The calculation proves that the angle is the first, pay attention to the name of the structural function, the basic quantity remains unchanged, and it changes from complexity to simplicity.

Guided by the principle of reverse order, the product of rising power and falling power and difference. The proof of conditional equality, the idea of equation points out the direction.

Universal formula is unusual, rational formula is ahead. The formula is used in the right and wrong direction, and the deformation is used skillfully;

1 add cosine to think of cosine, 1 subtract cosine to think of sine, power-on angle is halved, and power-on and power-off is a norm;

The inverse function of trigonometric function is essentially to find the angle, first to find the value of trigonometric function, and then to determine the range of angle value;

Using right triangle, the image is intuitive and easy to rename, and the equation of simple triangle is transformed into the simplest solution set;

3. Inequality

The solution to inequality is to use the properties of functions.

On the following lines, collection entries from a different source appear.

GGT6
Organism: Homo sapiens
Identifier: Q6P531
Protein name: Glutathione hydrolase 6

Regulation collected from pathway and interaction resources:
FOXP3 (Forkhead box protein P3) regulates transcription of GGT6 [HTRIdb; PMID 20554955]

Intercellular roles and location: transmembrane
a dimethylarsenite-[arsenite methyltransferase] (cpd48725) in ModelSEED biochemistry

formula C11H22AsN3O6R6S3, charge 2; SMILES *N[C@@H](CS[As](C)C)C(=O)O*.*[NH2+][C@@H](CS)C(=O)O*.*[NH2+][C@@H](CS)C(=O)O*

MetaCyc Dimethylarsenite-Arsenite-Methyltranferase

Formed in:
- S-Adenosyl-L-methionine + Red-Thioredoxin + a methylarsenite-[arsenite methyltransferase] <=> S-Adenosyl-homocysteine + Ox-Thioredoxin + a dimethylarsenite-[arsenite methyltransferase] (rxn57498)
Consumed in:
- H2O + H+ + a dimethylarsenite-[arsenite methyltransferase] <=> DMAIII + an [arsenite methyltransferase] (rxn57777)
- S-Adenosyl-L-methionine + Red-Thioredoxin + a dimethylarsenite-[arsenite methyltransferase] <=> S-Adenosyl-homocysteine + Ox-Thioredoxin + trimethylarsine + an [arsenite methyltransferase] (rxn58063)
Organism: Mus musculus
Source: miRTarBase
Content: experimentally tested microRNA to target interactions; genes are those of the organism named

Weak evidence from HITS-CLIP聽, PMID 24038734 (1):
- Plcg2 (phospholipase C, gamma 2)

microRNA: hsa-miR-6717-5p
Curated chemical-gene interactions, Comparative Toxicogenomics Database
Organism: Homo sapiens

The compound affects the expression of protein:
- BCL2, BCL2L1, CASP3, CYCS, TNFRSF10A (PMID 20495136)

Compound: (3Z)-3-(1H-pyrrol-2-yl)-methyllidene)-1-(1-(piperidylmethyl)-1,3-dihydro-2H-indol-2-one mesylate (MeSH C504089)
Caption: The three major metabolisms of CRC, their specific metabolic pathways and downstream products have effects on the various immune components of TME and consequently influence the progression of CRC. TME tumor microenvironment, CRC colorectal cancer
Paper: The effects of metabolism on the immune microenvironment in colorectal cancer. Xingzhao Chen, et al. Cell Death Discov. 2024;10(NA). PMC10920911, F1
Pathway figure: Three metabolisms on the TME of CRC
Tamsulosin Action Pathway (SMP0125129, PW126667)

Organism: Homo sapiens
Category: Metabolite Pathway / Drug Action

Description:
Tamsulosin is an alpha-1A and alpha-1B adrenergic receptor antagonist used to treat benign prostatic hyperplasia, ureteral stones, prostatitis, and female voiding dysfunction. Tamsulosin is a blocker of alpha-1A and alpha-1D adrenoceptors but about 70% of the alpha-1 adrenoceptors in the prostate are of the alpha-1A subtype. By blocking these adrenoceptors, smooth muscle in the prostate is relaxed and urinary flow is improved. Alpha-1A adrenergic receptor are coupled to the Gq signaling cascade. When these receptors are activated, it leads to the activation of phospholipase C, which converts Phosphatidylinositol (3,4,5)-trisphosphate to inositol (3,4,5)-trisphosphate (IP3) and diacylglycerol (DAG). IP3 activates IP3 receptors on the sarcoplasmic reticulum leading to the release of stored calcium into the cytosol. DAG activates protein kinase C (PKC). One of the downstream effects of PKC include activation of calcium channels on the membrane, leading to influx of calcium ions into the cytosol. Both IP3 and DAG increase cytosolic levels of calcium which then binds to calmodulin to create a calcium-calmodulin complex. Muscle contraction and relaxation are controlled by the enzymes myosin kinase and myosin phosphatase. Myosin kinase phosphorylates myosin light chain, leading to interaction between actin and myosin, producing muscle contraction. Myosin phosphorylase dephosphorylates the phosphorylated myosin light chain, preventing interaction with actin, producing muscle relaxation. The calcium-calmodulin activates myosin kinase, leading to increased phosphorylation of myosin light chain and more muscle contraction. By inhibiting alpha-1A receptors in the prostate, tamsulosin decreased cytosolic calcium and prevents activation of myosin kinase, thereby causing more dephosphorylation and allowing muscle relaxation. The blocking of alpha-1D adrenoceptors relaxes the detrusor muscles of the bladder which prevents storage symptoms. Alpha-1D receptors are also Gq coupled and may produce muscle relaxation in a similar mechanism to alpha-1A receptors. The specificity of tamsulosin focuses the effects to the target area while minimizing effects in other areas.

Proteins:
Alpha-1A adrenergic receptor (ADRA1A, P35348); Inositol 1,4,5-trisphosphate receptor type 1 (ITPR1, Q14643); Protein kinase C alpha type (PRKCA, P17252); Voltage-dependent P/Q-type calcium channel subunit alpha-1A (CACNA1A, O00555); Voltage-dependent L-type calcium channel subunit beta-1 (CACNB1, Q02641); Voltage-dependent calcium channel subunit alpha-2/delta-2 (CACNA2D2, Q9NY47); Myosin light chain kinase, smooth muscle (MYLK, Q15746); Myosin light chain 3 (MYL3, P08590); Calmodulin-1 (CALM1, P0DP23); Serine/threonine-protein phosphatase PP1-beta catalytic subunit (PPP1CB, P62140); Phospholipase; Calmodulin; Kinase

Genes in the diagram:
GNAQ, PLCB1

Compounds and other labels in the diagram:
Activation; Calcium; diacylglycerol; Inositol 1,4,5-trisphosphate; Magnesium; Manganese; Phosphatidylinositol 4,5-bisphosphate; Protein; Tamsulosin

References:
PMID 29095109, PMID 6385987, PMID 7925473, PMID 12508121, PMID 3417683, PMID 3357795, PMID 2789520, PMID 7945203, PMID 7852357, PMID 7500840, PMID 8396931, PMID 8024574
1,2,3,6,7,8-Hexachlorodibenzofuran
KEGG compound C18109
Also called: 1,2,3,6,7,8-HxCDF; PCDF 121

Properties
Formula: C12H2Cl6O
Exact mass: 371.8237
Mol weight: 374.8617

Pathways
Dioxin degradation (map00621)

Classification
Endocrine disrupting compounds > Dioxins and dioxin-like compounds > PCDFs

Cross-references
CAS: 57117-44-9
PubChem: 96024326
ChEBI: 81511
NIKKAJI: J364.339E
ARC15 (SGD:S000001324)
Organism: Saccharomyces cerevisiae S288C
Type: Gene Ontology causal activity model

Annotated activities:
- ARC15 has mRNA binding [direct assay: PMID 20844764]
- ARC15 acts in mitochondrion inheritance [mutant phenotype: PMID 11248049]
- ARC15 acts in actin cortical patch organization [mutant phenotype: PMID 10377407]
- ARC15 has protein-macromolecule adaptor activity; input ARP2; input Arp2/3 protein complex [mutant phenotype: PMID 10377407]
- ARC15 has protein-macromolecule adaptor activity; input ARC40; input Arp2/3 protein complex [mutant phenotype: PMID 10377407]
Other statements:
- ARC15 (part of Arp2/3 protein complex) [direct assay: PMID 10377407]
Curated chemical-gene interactions, Comparative Toxicogenomics Database
Organism: Homo sapiens

The compound results in increased expression of mRNA:
- ATF3, CXCL8, DNAJB4, GCLM (PMID 27965148)

The compound results in decreased activity of protein:
- DIO1, DIO2, DIO3 (PMID 30561685)

Interactions in context:
- the compound binds to and results in increased activity of PPARG protein (PMID 27633901)

Compound: 2-ethylhexyl acrylate (MeSH C036758)
MNXR145598: L-methionine:tRNAMet ligase (AMP-forming)

Reaction: diphosphate (MNXM11) + AMP (MNXM728294) + L-Methionyl-tRNA (MNXM741321) = ATP (MNXM3) + L-methionine (MNXM738804) + elongator tRNAMet (MNXM90882)
Not balanced or not checked.
Compounds:
- diphosphate (MNXM11; chebi:33019), HO7P2, charge -3, SMILES [H]OP(=O)([O-])OP(=O)([O-])[O-]
- AMP (MNXM728294; chebi:456215), C10H12N5O7P, charge -2, SMILES NC1=NC=NC2=C1N=CN2[C@@H]1O[C@H](COP(=O)([O-])[O-])[C@@H](O)[C@H]1O
- L-Methionyl-tRNA (MNXM741321; keggC:C02430), C25H38N6O17P2S*2, charge 0, SMILES [*][C@@H]1O[C@H](CO)[C@@H](OP(=O)(O)OC[C@H]2O[C@@H]([*])[C@H](O)[C@@H]2OP(=O)(O)OC[C@H]2O[C@@H](N3C=NC4=C3N=CN=C4N)[C@H](OC(=O)[C@@H](N)CCSC)[C@@H]2O)[C@H]1O
- ATP (MNXM3; chebi:30616), C10H12N5O13P3, charge -4, SMILES NC1=NC=NC2=C1N=CN2[C@@H]1O[C@H](COP(=O)([O-])OP(=O)([O-])OP(=O)([O-])[O-])[C@@H](O)[C@H]1O
- L-methionine (MNXM738804; chebi:57844), C5H11NO2S, charge 0, SMILES CSCC[C@H]([NH3+])C(=O)[O-]
- elongator tRNAMet (MNXM90882; metacycM:Elongation-tRNAMet), C28H34N11O21P3*, charge -3, SMILES [*]OP(=O)([O-])OC[C@H]1O[C@@H](N2C=CC(N)=NC2=O)[C@H](O)[C@@H]1OP(=O)([O-])OC[C@H]1O[C@@H](N2C=CC(N)=NC2=O)[C@H](O)[C@@H]1OP(=O)([O-])OC[C@H]1O[C@@H](N2C=NC3=C(N)N=CN=C32)[C@H](O)[C@@H]1O
EC numbers: 6.1.1.10 (methionine--tRNA ligase)

The same reaction in each source database:
- KEGG R03659 (L-methionine:tRNAMet ligase (AMP-forming)): ATP + L-Methionine + tRNA(Met) <=> AMP + Diphosphate + L-Methionyl-tRNA
7-cyano-7-deazaguanine biosynthesis in Neisseria gonorrhoeae (strain NCCP11945)

Class: Purine metabolism

Member: 7-cyano-7-deazaguanine synthase, gene queC (NGK_0175), UniProt B4RQ61, EC 6.3.4.20
  7-carboxy-7-carbaguanine + NH4(+) + 2 ATP => 7-cyano-7-carbaguanine + 2 AMP + 2 diphosphate + 2 H(+) [RHEA:27982]
  7-carboxy-7-carbaguanine + ATP + H(+) => 7-carboxyadenylyl-7-carbaguanine + diphosphate [RHEA:85175]
  7-carboxyadenylyl-7-carbaguanine + NH4(+) => 7-amido-7-carbaguanine + AMP + 2 H(+) [RHEA:85179]
  7-amido-7-carbaguanine + ATP => 7-iminomethyladenylyl-7-carbaguanine + diphosphate [RHEA:85183]
  7-iminomethyladenylyl-7-carbaguanine => 7-cyano-7-carbaguanine + AMP + H(+) [RHEA:85187]
  Cofactors: Zn(2+)
  Evidence for the pathway: by sequence model
Pathway: GMP biosynthesis
Organism: Acetivibrio thermocellus (strain ATCC 27405 / DSM 1237 / JCM 9322 / NBRC 103400 / NCIMB 10682 / NRRL B-4536 / VPI 7372) (Clostridium thermocellum)

Class: Purine metabolism

Sub-pathway: GMP from XMP (L-Gln route)
Step 1 of 1: GMP synthase [glutamine-hydrolyzing], gene guaA (Cthe_0375), UniProt A3DCD4, EC 6.3.5.2
  XMP + L-glutamine + ATP + H2O = GMP + L-glutamate + AMP + diphosphate + 2 H(+) [RHEA:11680]
  Function: Catalyzes the synthesis of GMP from XMP.
  Evidence for the pathway: by sequence model
Pathway: GMP biosynthesis via salvage pathway
Organism: Serratia proteamaculans (strain 568)

Class: Purine metabolism

Sub-pathway: GMP from guanine
Step 1 of 1: Xanthine-guanine phosphoribosyltransferase, gene gpt (Spro_0964), UniProt A8GAD0, EC 2.4.2.-, 2.4.2.22
  guanine + 5-phospho-alpha-D-ribose 1-diphosphate => GMP + diphosphate [RHEA:25424]
  xanthine + 5-phospho-alpha-D-ribose 1-diphosphate => XMP + diphosphate [RHEA:10800]
  hypoxanthine + 5-phospho-alpha-D-ribose 1-diphosphate => IMP + diphosphate [RHEA:17973]
  Cofactors: Mg(2+)
  Location: Cell inner membrane; Peripheral membrane protein
  Function: Purine salvage pathway enzyme that catalyzes the transfer of the ribosyl-5-phosphate group from 5-phospho-alpha-D-ribose 1-diphosphate (PRPP) to the N9 position of the 6-oxopurines guanine and xanthine to form the corresponding ribonucleotides GMP (guanosine 5'-monophosphate) and XMP (xanthosine 5'-monophosphate), with the release of PPi. To a lesser extent, also acts on hypoxanthine.
  Evidence for the pathway: by sequence model
Organism: Geobacter sulfurreducens (strain ATCC 51573 / DSM 12127 / PCA)

Sub-pathway: AMP from IMP
Step 1 of 2: Adenylosuccinate synthetase, gene purA (GSU3308), UniProt Q747F9, EC 6.3.4.4
  IMP + L-aspartate + GTP = N(6)-(1,2-dicarboxyethyl)-AMP + GDP + phosphate + 2 H(+) [RHEA:15753]
  Cofactors: Mg(2+)
  Location: Cytoplasm
  Function: Plays an important role in the de novo pathway of purine nucleotide biosynthesis. Catalyzes the first committed step in the biosynthesis of AMP from IMP.
  Evidence for the pathway: by sequence model

Pathway: AMP biosynthesis via de novo pathway (purine metabolism) in Geobacter sulfurreducens (strain ATCC 51573 / DSM 12127 / PCA).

The unreasonable inequality of the opposite side is transformed into a rational inequality.

From high order to low order, step-by-step transformation should be equivalent. The mutual transformation between numbers and shapes helps to solve problems.

The method of proving inequality is powerful in real number property. Difference is compared with 0, and quotient is compared with 1.

Comprehensive method with good direct difficulty analysis and clear thinking. Non-negative common basic expressions, positive difficulties are reduced to absurdity.

There are also important inequalities and mathematical induction. Graphic function help, drawing modeling construction method.

4. "series"

Arithmetic ratio two series, the sum of n terms in the general formula. Two finites seek the limit, and four operations are the other way around.

The problem of sequence is changeable, and the equation is simplified as a whole calculation. It is difficult to sum series, but it is skillful to eliminate dislocation and transform.

Learn from each other's strong points and calculate the sum formula of split terms. Inductive thinking is very good, just do a program to think about it:

Counting two and seeing three associations, guessing proves indispensable. There is also mathematical induction to prove that the steps are programmed:

First verify and then assume, from k to k plus 1, the reasoning process must be detailed and affirmed by the principle of induction.